→ What is required
Each line of the listing that contains "xlsx" should be found and copied.

→ Records supplied
Column: 12967_2022_3424_MOESM9_ESM.xlsx-C6-Mye-gene
Genes (429): A2M, ABCA1, ABCC5, ABCG1, ABHD12, ABL2, ACP2, ACP5, ACSL3, ADAM17, ADAM28, ADAM9, ADAP2, ADM, AFF4, AHR, AKR1B1, ALCAM, ALG13, ANKH, ANKRD10, AP1B1, AP2A2, APOC1, APOE, ARHGAP18, ARID5B, ARL4C, ARL6IP1, ARRDC3, ASAH1, ATF3, ATF6, ATP13A3, ATP1B3, ATP6AP1, ATP6AP2, ATP6V1H, AVPI1, AXL, B3GNT5, B4GALT1, BAIAP2, BCAT1, BCL2L1, BEX3, BHLHE40, BST2, BTG1, C1QA, C1QB, C1QC, C3, C3AR1, C5AR1, CALR, CAMK1D, CCDC107, CCL3, CCL3L1, CCL4, CCL4L2, CD14, CD163, CD300A, CD4, CD59, CD63, CD68, CD72, CD74, CD81, CD83, CD84, CD86, CD9, CDKN1A, CEBPB, CEP170, CH25H, CHD1, CHMP1B, CKS2, CLN8, COLGALT1, COXFA4L3, CPM, CREBL2, CREG1, CREM, CSF1R, CSRNP1, CTSA, CTSB, CTSC, CTSD, CTSH, CTSL, CTSZ, CXCL16, CXCL2, CXCL3, CXCR4, CYCS, DAB2, DAPK1, DDIT3, DDX3Y, DNAJB1, DNAJB2, DNASE2, DOCK4, DPP7, DSE, DST, DUSP1, DUSP2, EIF2AK3, EIF4A2, EIF4A3, EIF4E, EIF5, ELF1, ELL2, ELMO1, ENG, ENOSF1, EOLA1, EOLA2, EPB41L2, ERRFI1, ETS2, ETV3, F13A1, FAM50A, FAM53C, FCGR1A, FCGR2A, FCGR2B, FCGR3A, FCGRT, FCHO2, FGL2, FMN1, FNIP2, FOLR2, FOSB, FOXO3, FPR3, FRMD4B, FTL, FUCA1, FUCA2, FUS, GAA, GADD45B, GADD45G, GGA1, GLA, GLUD1, GLUL, GNA13, GNPTAB, GOLGA4, GPNMB, GPR137B, GPR183, GPR34, GRINA, GRN, GYPC, HAVCR2, HBEGF, HDLBP, HERPUD1, HEXA, HEXB, HIF1A, HLA-DMA, HLA-DMB, HLA-DOA, HLA-DPA1, HLA-DPB1, HLA-DQA1, HLA-DQA2, HLA-DQB1, HLA-DRA, HLA-DRB1, HLA-DRB5, HMOX1, HNMT, HSP90AA1, HSP90AB1, HSP90B1, HSPA1A, HSPA1B, HSPA5, HSPA8, HSPA9, HSPB1, HSPH1, ICAM1, ID2, ID3, IER3, IFI6, IFRD1, IL10, IL13RA1, IL18, INSIG1, ITGAV, ITM2B, ITPR2, JMY, JUN, JUNB, KCNMA1, KDM6B, KLF10, KLF4, KLF6, KLHL6, LAIR1, LAMP1, LAPTM4A, LCP2, LGALS3BP, LGMN, LHFPL2, LILRB5, LIPA, LITAF, LMNA, LPAR6, LPCAT2, LRPAP1, LTC4S, LY96, MAF, MAFB, MAFF, MAN1A1, MANBA, MARCKS, MCOLN1, ME1, MEF2A, MERTK, MFSD1, MGAT1, MIMS1, MITF, MMP14, MMP19, MPP1, MRC1, MS4A4A, MS4A6A, MS4A7, MSR1, MT-ATP8, MT-ND4L, MTHFD2, MTSS1, NAF1, NANS, NCF4, NEU1, NFE2L2, NFKBIA, NFKBIE, NFKBIZ, NINJ1, NPC2, NPM1, NR4A1, NR4A2, NR4A3, NRP1, NRP2, OLFML2B, OLR1, OSBPL1A, PABPC4, PAPSS2, PDCL3, PDE4B, PDE4DIP, PDIA6, PEA15, PEBP1, PER1, PHLDA1, PIK3IP1, PIK3R1, PLA2G7, PLAU, PLAUR, PLD3, PLEKHG2, PLIN2, PLK3, PLTP, PLXDC2, PLXND1, PMP22, PNRC1, PPP1R15A, PRDM1, PRNP, PRXL2C, PSAP, PTGER4, PTGS1, PTMS, PTTG1IP, RAB20, RANBP2, RAPH1, RASGEF1B, RASSF4, RB1, RBPJ, REL, RGCC, RGL1, RGS1, RHOB, RNASE1, RNASE6, RNF13, RNF145, RPS27L, RUNX1, SARAF, SAT1, SCAMP2, SCARB2, SDS, SDSL, SEC14L1, SELENOP, SEMA6B, SERINC5, SERPING1, SERTAD1, SGK1, SH3BP5, SH3PXD2B, SH3TC1, SIGLEC1, SIGLEC10, SKIL, SLAMF8, SLC11A2, SLC15A3, SLC16A10, SLC19A2, SLC1A3, SLC25A33, SLC29A1, SLC31A2, SLC3A2, SLC40A1, SLC4A7, SLC8B1, SLCO2B1, SMPDL3A, SMS, SNX6, SNX8, SNX9, SOAT1, SPHK1, SQSTM1, SRGAP1, SRGAP2, SRGN, ST3GAL1, STAB1, STARD13, STOM, STX11, STX4, SWAP70, TAGAP, TAMALIN, TCF12, TCN2, TFEC, TFRC, TGIF1, THBD, TIPARP, TM6SF1, TMBIM1, TMEM123, TMEM70, TNFAIP3, TNFRSF14, TNFRSF21, TNFSF13, TPP1, TREM2, TSC22D1, TSC22D2, TSC22D3, TSPAN4, TTYH3, TUBA1B, TUBA1C, TUBB4B, UBC, USP36, VAT1, VEGFA, VMO1, VSIG4, WDR45B, WNK1, YBX3, YWHAG, ZFAND5, ZFP36, ZFP36L2, ZMIZ1, ZNF267, ZNF331

Column: 12967_2022_3424_MOESM9_ESM.xlsx-C7-Mye-gene
Genes (409): ABHD12, ACSL3, ADAM28, ADAM8, AFF3, AFF4, AGPAT1, AHR, AKAP13, AKIRIN2, ALDH2, AMD1, AOAH, AREG, ARF6, ARFGAP3, ARGLU1, ARHGAP5, ARID5A, ARID5B, ARL4A, ARL4C, ARL5A, ATF3, ATF5, ATP1B3, ATP2B1, AVPI1, AXL, B3GNT5, B4GALT1, BAIAP2, BBX, BCAS2, BHLHE40, BID, BIN1, BORCS5, BRD2, BTAF1, BZW1, C1orf162, CASP9, CAT, CCDC107, CCDC6, CCND2, CCNH, CD109, CD1C, CD1E, CD69, CD72, CD74, CD83, CD86, CDC37, CDKN1A, CEACAM4, CEBPD, CELF2, CEP68, CHD1, CHD2, CHKA, CHLSN, CHMP1B, CHST11, CIB1, CIITA, CKS2, CLEC10A, CLIC2, CMTM6, CNN2, COXFA4L3, CPQ, CPVL, CREM, CRYBG1, CSF2RA, CSRNP1, CST3, CST7, CTSH, CTTNBP2NL, CXCL16, CXCR4, CYCS, CYP2S1, CYRIA, DBI, DDAH2, DDIT4, DDX24, DDX3Y, DENND1B, DENND4A, DNAJB9, DNAJC4, DSE, DUSP2, DUSP4, EBI3, EEF1A1, EEF1B2, EEF1G, EEF2, EIF2AK3, EIF2AK4, EIF3L, EIF4A3, ELF1, ELMO1, EMP1, ENTPD1, EPB41L3, ETF1, ETS2, ETV3, EZR, FCER1A, FCGR2B, FILIP1L, FKBP5, FLT1, FLT3, FMN1, FUS, G3BP2, GABARAPL1, GADD45B, GLA, GLO1, GLUD1, GNA13, GNA15, GPAT3, GPR108, GPR137B, GPR183, GPRIN3, GSN, HAVCR2, HCLS1, HERPUD1, HGSNAT, HLA-DMA, HLA-DMB, HLA-DOA, HLA-DPA1, HLA-DPB1, HLA-DQA1, HLA-DQA2, HLA-DQB1, HLA-DRA, HLA-DRB1, HLA-DRB5, HMGA1, HMGN1, HNRNPA0, HNRNPA1, HPGD, HPS5, HSP90AB1, HSPA5, HSPA8, HSPA9, HSPD1, HSPE1, HSPH1, ID2, IDS, IFITM1, IFITM3, IFRD1, IL13RA1, IL18, IL18R1, IL1R2, INSIG1, IQGAP2, ISG20, ITGA4, ITGA5, JAML, JARID2, JMJD1C, KCNK6, KLF10, KLF4, KLF9, KMT2E, KPNA2, KYNU, LDHA, LDLRAD3, LHFPL6, LITAF, LMNA, LRRFIP1, MAFF, MALT1, MANBA, MAP2K1, MAP3K8, MAP4K5, MAT2A, MCOLN2, MCTP1, MFSD1, MIS18BP1, MPC2, MRC1, MS4A4E, MT-ATP8, MT-CO1, MT-ND4L, MT-ND5, MT-ND6, MTHFD1L, MTHFD2, MXD1, MYADM, NAF1, NDRG2, NEDD9, NET1, NFAT5, NFE2L2, NFKBID, NGLY1, NOP53, NPM1, NR4A1, NR4A2, NR4A3, NUCLEOLIN, NUP98, OPN3, OXSR1, PABPC4, PAPSS2, PARVB, PCBP2, PDCL3, PDE4B, PDIA3, PEA15, PELI1, PER1, PHACTR1, PHLDA2, PICK1, PID1, PKIB, PKP2, PLEKHG2, PLK2, PLSCR1, PLXDC2, PMAIP1, PNN, PON2, PPA1, PPIF, PPM1B, PPP1CB, PPP1R14A, PPP2CA, PRCP, PRMT9, PSTPIP2, PTGER4, PTP4A1, PTPN1, RAB20, RALA, RANBP2, RARA, RASGEF1B, RASSF5, RBM25, RBM39, RBPJ, REL, REV3L, RFTN1, RGCC, RGS1, RILPL2, RIPK2, RNASE6, RNASET2, ROCK1, RPL10A, RPL18A, RPL23A, RPL27A, RPL3, RPL35, RPL4, RPL5, RPLP0, RPS16, RPS18, RPS19, RPS2, RPS4Y1, RPS5, RPS6, RPSA, RUNX3, SARAF, SATB1, SCML1, SEC14L1, SEMA6B, SERINC5, SERPINB9, SERTAD1, SF1, SGK1, SH3BP4, SH3BP5, SH3TC1, SIGLEC10, SKIL, SLC10A3, SLC16A3, SLC25A3, SLC25A33, SLC25A51, SLC38A1, SLC39A8, SMAP2, SMARCA2, SMC5, SMG1, SNX8, SNX9, SPAG9, SPEN, SPIB, SPIDR, SRGAP1, SRGAP2, SRGN, SRSF2, SRSF7, SSBP2, SSR3, ST8SIA4, STK17B, STK38L, STK4, STX11, SYAP1, SYNGR2, SYTL3, TAGLN2, TAMALIN, TCERG1, TCTN3, TES, TET2, TGIF1, TIPARP, TMEM123, TMEM273, TNFRSF10B, TNFRSF12A, TNFRSF21, TOB1, TOP1, TOR3A, TRABD, TRAF5, TRPS1, TSC22D2, TTC19, TTYH2, TUBA1A, TUBA1B, TUBA1C, TUBB4B, UAP1, UBASH3B, UBC, UBE2Q2, UBL3, UVRAG, VCP, VDR, VEGFA, VIM, VMO1, VSIG4, WDR33, YBX1, YBX3, YIF1B, YPEL5, YWHAH, YWHAZ, ZC3H12A, ZC3HAV1, ZFP36, ZNF331

Column: 12967_2022_3424_MOESM9_ESM.xlsx-C8-Mye-gene
Genes (308): ABCC3, ABI3, ADA, ADGRE1, ADGRE2, ADGRE3, ADISSP, AIF1, ALDH3B1, ALKBH3, AP2A1, AP3S2, APOBEC3C, ARAP1, ARHGDIB, ARL11, ARRB1, ASCC2, BFAR, BID, BIN2, BLVRA, BORCS6, BTN3A2, C11orf21, C19orf38, C1QA, C1QB, C3AR1, C9orf78, CALHM6, CALML4, CAMK1, CAMK1D, CAMKK2, CARD16, CASP1, CASP5, CCDC85B, CCDC88C, CCM2, CD300A, CD300LF, CD48, CD52, CD68, CDH23, CDK2AP2, CDKN1C, CDKN2D, CEBPA, CEPT1, CFD, CHCHD10, CHMP6, CHST15, CHST7, CLCN7, CLEC2B, CNIH4, CORO1A, COTL1, COX20, CRYL1, CSF1R, CSK, CSTB, CTSC, CUX1, CX3CR1, CYFIP2, CYTIP, DAP3, DENND10, DGCR6L, DGLUCY, DOK2, DOK3, DPP8, DRAP1, DTNBP1, EEF1A1, EPN1, EVL, FAM110A, FCGR3A, FGD2, FIBP, FTL, GCH1, GCNT1, GIMAP1, GIMAP2, GIMAP4, GIMAP7, GPBAR1, GPI, GPR137B, GRAMD1A, GRK2, GRK3, HCK, HEG1, HES4, HK1, HK3, HLA-E, HMGN2, HMOX1, HVCN1, IER5, IFI27, IFI30, IFIT2, IFITM1, IFITM2, IFITM3, IGFBP6, IL21R, IRF5, ISG15, ITFG1, ITGA4, ITGAL, JPT1, KCNMA1, KDM1B, KIF21B, KLF11, KLF13, KLF2, KLF3, LFNG, LGALS9, LILRA1, LILRA2, LILRA5, LILRA6, LILRB1, LILRB2, LIMD2, LMO2, LRRC25, LST1, LY6E, LYL1, LYN, LYST, MADD, MAP3K1, MAP3K11, MAPKAPK3, MARK4, MCRIP2, MNT, MRPL18, MRPS28, MS4A7, MTSS1, MYO1G, MYOF, NAAA, NAP1L1, NDUFA13, NEURL1, NME6, NSMF, NSUN5, NUCB1, NUP210, OAS1, OGFR, OXLD1, PANK2, PCGF5, PCK2, PDK4, PECAM1, PFKFB4, PFKL, PFN1, PHF19, PHTF2, PIK3AP1, PILRA, PITPNC1, PLAGL2, PLEKHJ1, PLSCR3, PLXNB2, PMVK, POLD4, POU2F2, PPCDC, PPM1F, PPM1N, PRAM1, PRKCD, PRPF40A, PSAP, PSMB10, PSMB9, PTP4A2, PTP4A3, PTPN18, PTPN6, PTPRC, QDPR, RAB1B, RAB24, RABGGTA, RABL6, RAC2, RALY, RARA, RASA3, RASAL3, RASGRP4, RBMX2, RETREG2, RFK, RGS19, RHOB, RHOC, RHOF, RHOG, RIPOR2, RNF141, RNF166, RPS19, RPS6KA1, RRAS, RXRA, S100Z, S1PR4, SASH3, SBF2, SCIMP, SECTM1, SELPLG, SERPINA1, SFMBT2, SH2D3C, SH3BP1, SH3BP2, SIDT2, SIGLEC10, SLAMF7, SLC2A6, SLC44A2, SLC7A7, SNX11, SNX27, SOD1, SORT1, SP110, SPATA6, SPI1, SPN, SSBP4, ST3GAL5, STK10, STK38, STX12, STXBP2, SYTL1, TADA3, TBC1D10A, TBC1D10C, TBC1D22A, TBC1D8, TBXAS1, TCF7L2, TENT5A, TESC, THOC2, THYN1, TIPE2, TMC6, TMEM131L, TMEM134, TMPO, TMSB4X, TNFRSF14, TNFRSF1B, TNFSF10, TRAF3IP3, TRAPPC12, TSPAN32, TTYH3, TUBA1A, TXNIP, UBLCP1, UCP2, UNC119, UNC50, UTRN, VASP, VMA22, WARS1, WASF2, WDR11, WSB1, ZFAND2B, ZNF217, ZNF296, ZNF703, ZRSR2

Column: 12967_2022_3424_MOESM7_ESM.xlsx-C1-CD8-Table_S5_List_of_signature_genes_expressed_in_CD8_T_cell_subclusters_Related_to_Figure_3
Caption: To illustrate the CD8+ T subclusters in ECCA, we reclustered 165**7**  Additional file 7. Table S5. List of signature genes expressed in CD8+T cell subclusters, Related to Figure 3
Genes (122): ADGRE5, ANXA1, ARID5A, ARID5B, ATP1B3, BATF, BAZ1A, BCL3, CACYBP, CD5, CD55, CDKN1A, CHORDC1, CNBP, CREM, CRIP1, CRYBG1, CSRNP1, CYCS, DDIT3, DDIT4, DDX3X, DEDD2, DNAJA1, DNAJB1, DNAJB6, DNAJB9, DNTTIP2, DUSP1, EIF4A3, EZR, FAS, FOSB, FTH1, FTL, GABARAPL1, GCLM, GLUD1, GPR183, H3-3B, HERPUD1, HLA-B, HLA-DQA1, HSP90AA1, HSP90AB1, HSPA1A, HSPA1B, HSPA5, HSPA8, HSPD1, HSPE1, HSPH1, INSIG1, ISCA1, JUNB, KDM6B, KLF6, LMNA, LRRFIP1, MAF, MAFF, MAT2A, MCL1, MRPL18, MT1E, MT1F, MT1G, MT1X, MT2A, MYADM, NDRG1, NEU1, NFKB2, NFKBIA, NINJ1, NR4A1, NR4A2, PDCD1, PER1, PHLDA1, PIM2, PIM3, PLK3, PNP, PPP1R15A, PRDX1, PRNP, RELB, RGCC, RILPL2, S100A10, S1PR4, SELENOK, SELENOS, SERTAD1, SLC16A3, SLC1A5, SLC2A3, SLC30A1, SOCS1, SOD1, SOD2, SQSTM1, SRGN, STX11, SYAP1, TAGLN2, TMBIM1, TSC22D3, TSPYL2, TUBA4A, TUBB2A, TUBB4B, TXN, UBB, UBC, VIM, XBP1, ZFAND2A, ZFP36, ZFP36L2, ZNF331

→ Task response
Column: 12967_2022_3424_MOESM9_ESM.xlsx-C6-Mye-gene
Column: 12967_2022_3424_MOESM9_ESM.xlsx-C7-Mye-gene
Column: 12967_2022_3424_MOESM9_ESM.xlsx-C8-Mye-gene
Column: 12967_2022_3424_MOESM7_ESM.xlsx-C1-CD8-Table_S5_List_of_signature_genes_expressed_in_CD8_T_cell_subclusters_Related_to_Figure_3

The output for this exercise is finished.